cfa-miR-8867
Canis lupus familiaris, miRDB v6.0

Method: targets predicted by MirTarget, scored from 50 to 100; a score above 80 is most likely real

Predicted targets, score 80 to 90 (60):
- RARS1 (arginyl-tRNA synthetase 1)
- VAMP9 (vesicle associated membrane protein 9)
- TOP1 (DNA topoisomerase I)
- NSD1 (nuclear receptor binding SET domain protein 1)
- POMP (proteasome maturation protein)
- RFPL4A (ret finger protein like 4A)
- BIN2 (bridging integrator 2)
- SEPTIN10 (septin 10)
- RPS6KB1 (ribosomal protein S6 kinase B1)
- AQP4 (aquaporin 4)
- KCNH7 (potassium voltage-gated channel subfamily H member 7)
- DSC1 (desmocollin 1)
- TM9SF2 (transmembrane 9 superfamily member 2)
- PAQR5 (progestin and adipoQ receptor family member 5)
- RLIM (ring finger protein, LIM domain interacting)
- DLG2 (discs large MAGUK scaffold protein 2)
- NR1D2 (nuclear receptor subfamily 1 group D member 2)
- JAK2 (Janus kinase 2)
- PHLDB2 (pleckstrin homology like domain family B member 2)
- SLU7 (SLU7 homolog, splicing factor)
- PDIA6 (protein disulfide isomerase family A member 6)
- SGIP1 (SH3GL interacting endocytic adaptor 1)
- CXCL8 (C-X-C motif chemokine ligand 8)
- TBX5 (T-box transcription factor 5)
- PPP3CA (protein phosphatase 3 catalytic subunit alpha)
- PPP1R1C (protein phosphatase 1 regulatory inhibitor subunit 1C)
- LOC492114 (DDB1- and CUL4-associated factor 12-like protein 2)
- LPCAT2 (lysophosphatidylcholine acyltransferase 2)
- PAIP2 (poly(A) binding protein interacting protein 2)
- SLC2A9 (solute carrier family 2 member 9)
- COL13A1 (collagen type XIII alpha 1 chain)
- MIA2 (MIA SH3 domain ER export factor 2)
- MBNL1 (muscleblind like splicing regulator 1)
- INPPL1 (inositol polyphosphate phosphatase like 1)
- ASF1A (anti-silencing function 1A histone chaperone)
- PTAR1 (protein prenyltransferase alpha subunit repeat containing 1)
- FOXN2 (forkhead box N2)
- BNIP2 (BCL2 interacting protein 2)
- MARK3 (microtubule affinity regulating kinase 3)
- EXOC8 (exocyst complex component 8)
- SNX10 (sorting nexin 10)
- LIAS (lipoic acid synthetase)
- VPS37A (VPS37A subunit of ESCRT-I)
- LOC610310 (torsin-1A-interacting protein 2)
- NEXMIF (neurite extension and migration factor)
- ATP10B (ATPase phospholipid transporting 10B (putative))
- DCP1A (decapping mRNA 1A)
- DNAJC10 (DnaJ heat shock protein family (Hsp40) member C10)
- TMEM65 (transmembrane protein 65)
- DDX50 (DExD-box helicase 50)
- TSSK3 (testis specific serine kinase 3)
- TMEM106B (transmembrane protein 106B)
- F9 (coagulation factor IX)
- SGCE (sarcoglycan epsilon)
- PLPPR4 (phospholipid phosphatase related 4)
- MID1 (midline 1)
- HYCC1 (hyccin PI4KA lipid kinase complex subunit 1)
- MIPOL1 (mirror-image polydactyly 1)
- POLR1D (RNA polymerase I and III subunit D)
- BTG2 (BTG anti-proliferation factor 2)

Predicted targets, score 90 to 100 (41):
ALPK3, ARL6IP6, ASXL2, CCDC146, CCK, CHCHD8, DDX3X, DPAGT1, EBNA1BP2, FRMD6, HECTD2, HELQ, HNRNPLL, KIF4A, LOC106557817, LOC490151, MAPK6, MARCHF6, MTR, NPNT, NRG3, PBRM1, PDIK1L, PGGT1B, PPIL4,
PROSER1, RFK, RNF6, SCAI, SENP6, SESN1, SLITRK3, STX7, TBX15, TCEA1, TMED5, TSLIG2, UBE2V2, UBR5, ZBTB8A, ZFP36

Transcript models since retired from RefSeq, score 80 or more (178):
XM_014121867, XM_014113695, XM_014110282, XM_014117395, XM_005623846, XM_005632445, XM_005632450, XM_005629935, XM_536601, XM_014110043, XM_005619168, XM_014110147, XM_014111750, XM_014111857, XM_005633420, XM_014120778, XM_005627912, XM_014108752, XM_005634577, XM_005631190, XM_005634582, XM_014121869, XM_014109406, XM_014109405, XM_005632439,
XM_851068, XM_014110200, XM_005623340, XM_014117832, XM_005619236, XM_014122527, XM_014121103, XM_861130, XM_014111623, XM_014120136, XM_014113688, XM_005621881, XM_544664, XM_014117578, XM_014113691, XM_014109883, XM_005621311, XM_005629180, XM_847417, XM_014107455, XM_537352, XM_014113690, XM_014122526, XM_533013, XM_014106885,
XM_014108045, XM_005634585, XM_005633422, XM_014110762, XM_535985, XM_005634586, XM_005616682, XM_014112930, XM_014106503, XM_005630989, XM_014110148, XM_014113041, XM_005637955, XM_014111856, XM_005634583, XM_005621312, XM_005639883, XM_014106499, XM_005632441, XM_005621310, XM_005634332, XM_014115866, XM_014113689, XM_014117068, XM_005639913,
XM_005634581, XM_014113687, XM_005634334, XM_005625743, XM_005633423, XM_005627765, XM_005634584, XM_005621887, XM_005632453, XM_014122532, XM_014111783, XM_005630990, XM_005624676, XM_014110146, XM_014117396, XM_005633419, XM_005634579, XM_005623339, XM_014117196, XM_014109760, XM_005628562, XM_005636270, XM_005619165, XM_014106886, XM_014119850,
XM_005632448, XM_005627911, XM_005641978, XM_005623845, XM_014118119, XM_005633417, XM_014118118, XM_540305, XM_014115864, XM_005621886, XM_014106546, XM_005627829, XM_005637954, XM_014121868, XM_014110417, XM_005641507, XM_014119796, XM_014110199, XM_014110541, XM_014112726, XM_005619167, XM_014113692, XM_005623396, XM_014117397, XM_014112989,
XM_014112317, XM_005630676, XM_541237, XM_014115625, XM_005620197, XM_005619169, XM_547272, XM_005632440, XM_014122534, XM_005619226, XM_005621889, XM_005629406, XM_005629508, XM_005632449, XM_005621883, XM_014111839, XM_014119117, XM_014115504, XM_005623203, XM_014110764, XM_014110761, XM_005630677, XM_005632452, XM_005632442, XM_005639881,
XM_005633416, XM_005639041, XM_014114809, XM_014110201, XM_014111837, XM_014114464, XM_005615634, XM_005615633, XM_005637443, XM_014113698, XM_005634333, XM_005627910, XM_003432964, XM_014108050, XM_005630679, XM_005639668, XM_532221, XM_005641977, XM_005633590, XM_005623842, XM_014106504, XM_532888, XM_014115665, XM_005633418, XM_547338,
XM_014122535, XM_014122440, XM_005639312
────────────────────
:: EXERCISE PROMPT ::
Give the records above again, word for word.

:: ANSWER SECTION ::
cfa-miR-8867
Canis lupus familiaris, miRDB v6.0

Method: targets predicted by MirTarget, scored from 50 to 100; a score above 80 is most likely real

Predicted targets, score 80 to 90 (60):
- RARS1 (arginyl-tRNA synthetase 1)
- VAMP9 (vesicle associated membrane protein 9)
- TOP1 (DNA topoisomerase I)
- NSD1 (nuclear receptor binding SET domain protein 1)
- POMP (proteasome maturation protein)
- RFPL4A (ret finger protein like 4A)
- BIN2 (bridging integrator 2)
- SEPTIN10 (septin 10)
- RPS6KB1 (ribosomal protein S6 kinase B1)
- AQP4 (aquaporin 4)
- KCNH7 (potassium voltage-gated channel subfamily H member 7)
- DSC1 (desmocollin 1)
- TM9SF2 (transmembrane 9 superfamily member 2)
- PAQR5 (progestin and adipoQ receptor family member 5)
- RLIM (ring finger protein, LIM domain interacting)
- DLG2 (discs large MAGUK scaffold protein 2)
- NR1D2 (nuclear receptor subfamily 1 group D member 2)
- JAK2 (Janus kinase 2)
- PHLDB2 (pleckstrin homology like domain family B member 2)
- SLU7 (SLU7 homolog, splicing factor)
- PDIA6 (protein disulfide isomerase family A member 6)
- SGIP1 (SH3GL interacting endocytic adaptor 1)
- CXCL8 (C-X-C motif chemokine ligand 8)
- TBX5 (T-box transcription factor 5)
- PPP3CA (protein phosphatase 3 catalytic subunit alpha)
- PPP1R1C (protein phosphatase 1 regulatory inhibitor subunit 1C)
- LOC492114 (DDB1- and CUL4-associated factor 12-like protein 2)
- LPCAT2 (lysophosphatidylcholine acyltransferase 2)
- PAIP2 (poly(A) binding protein interacting protein 2)
- SLC2A9 (solute carrier family 2 member 9)
- COL13A1 (collagen type XIII alpha 1 chain)
- MIA2 (MIA SH3 domain ER export factor 2)
- MBNL1 (muscleblind like splicing regulator 1)
- INPPL1 (inositol polyphosphate phosphatase like 1)
- ASF1A (anti-silencing function 1A histone chaperone)
- PTAR1 (protein prenyltransferase alpha subunit repeat containing 1)
- FOXN2 (forkhead box N2)
- BNIP2 (BCL2 interacting protein 2)
- MARK3 (microtubule affinity regulating kinase 3)
- EXOC8 (exocyst complex component 8)
- SNX10 (sorting nexin 10)
- LIAS (lipoic acid synthetase)
- VPS37A (VPS37A subunit of ESCRT-I)
- LOC610310 (torsin-1A-interacting protein 2)
- NEXMIF (neurite extension and migration factor)
- ATP10B (ATPase phospholipid transporting 10B (putative))
- DCP1A (decapping mRNA 1A)
- DNAJC10 (DnaJ heat shock protein family (Hsp40) member C10)
- TMEM65 (transmembrane protein 65)
- DDX50 (DExD-box helicase 50)
- TSSK3 (testis specific serine kinase 3)
- TMEM106B (transmembrane protein 106B)
- F9 (coagulation factor IX)
- SGCE (sarcoglycan epsilon)
- PLPPR4 (phospholipid phosphatase related 4)
- MID1 (midline 1)
- HYCC1 (hyccin PI4KA lipid kinase complex subunit 1)
- MIPOL1 (mirror-image polydactyly 1)
- POLR1D (RNA polymerase I and III subunit D)
- BTG2 (BTG anti-proliferation factor 2)

Predicted targets, score 90 to 100 (41):
ALPK3, ARL6IP6, ASXL2, CCDC146, CCK, CHCHD8, DDX3X, DPAGT1, EBNA1BP2, FRMD6, HECTD2, HELQ, HNRNPLL, KIF4A, LOC106557817, LOC490151, MAPK6, MARCHF6, MTR, NPNT, NRG3, PBRM1, PDIK1L, PGGT1B, PPIL4,
PROSER1, RFK, RNF6, SCAI, SENP6, SESN1, SLITRK3, STX7, TBX15, TCEA1, TMED5, TSLIG2, UBE2V2, UBR5, ZBTB8A, ZFP36

Transcript models since retired from RefSeq, score 80 or more (178):
XM_014121867, XM_014113695, XM_014110282, XM_014117395, XM_005623846, XM_005632445, XM_005632450, XM_005629935, XM_536601, XM_014110043, XM_005619168, XM_014110147, XM_014111750, XM_014111857, XM_005633420, XM_014120778, XM_005627912, XM_014108752, XM_005634577, XM_005631190, XM_005634582, XM_014121869, XM_014109406, XM_014109405, XM_005632439,
XM_851068, XM_014110200, XM_005623340, XM_014117832, XM_005619236, XM_014122527, XM_014121103, XM_861130, XM_014111623, XM_014120136, XM_014113688, XM_005621881, XM_544664, XM_014117578, XM_014113691, XM_014109883, XM_005621311, XM_005629180, XM_847417, XM_014107455, XM_537352, XM_014113690, XM_014122526, XM_533013, XM_014106885,
XM_014108045, XM_005634585, XM_005633422, XM_014110762, XM_535985, XM_005634586, XM_005616682, XM_014112930, XM_014106503, XM_005630989, XM_014110148, XM_014113041, XM_005637955, XM_014111856, XM_005634583, XM_005621312, XM_005639883, XM_014106499, XM_005632441, XM_005621310, XM_005634332, XM_014115866, XM_014113689, XM_014117068, XM_005639913,
XM_005634581, XM_014113687, XM_005634334, XM_005625743, XM_005633423, XM_005627765, XM_005634584, XM_005621887, XM_005632453, XM_014122532, XM_014111783, XM_005630990, XM_005624676, XM_014110146, XM_014117396, XM_005633419, XM_005634579, XM_005623339, XM_014117196, XM_014109760, XM_005628562, XM_005636270, XM_005619165, XM_014106886, XM_014119850,
XM_005632448, XM_005627911, XM_005641978, XM_005623845, XM_014118119, XM_005633417, XM_014118118, XM_540305, XM_014115864, XM_005621886, XM_014106546, XM_005627829, XM_005637954, XM_014121868, XM_014110417, XM_005641507, XM_014119796, XM_014110199, XM_014110541, XM_014112726, XM_005619167, XM_014113692, XM_005623396, XM_014117397, XM_014112989,
XM_014112317, XM_005630676, XM_541237, XM_014115625, XM_005620197, XM_005619169, XM_547272, XM_005632440, XM_014122534, XM_005619226, XM_005621889, XM_005629406, XM_005629508, XM_005632449, XM_005621883, XM_014111839, XM_014119117, XM_014115504, XM_005623203, XM_014110764, XM_014110761, XM_005630677, XM_005632452, XM_005632442, XM_005639881,
XM_005633416, XM_005639041, XM_014114809, XM_014110201, XM_014111837, XM_014114464, XM_005615634, XM_005615633, XM_005637443, XM_014113698, XM_005634333, XM_005627910, XM_003432964, XM_014108050, XM_005630679, XM_005639668, XM_532221, XM_005641977, XM_005633590, XM_005623842, XM_014106504, XM_532888, XM_014115665, XM_005633418, XM_547338,
XM_014122535, XM_014122440, XM_005639312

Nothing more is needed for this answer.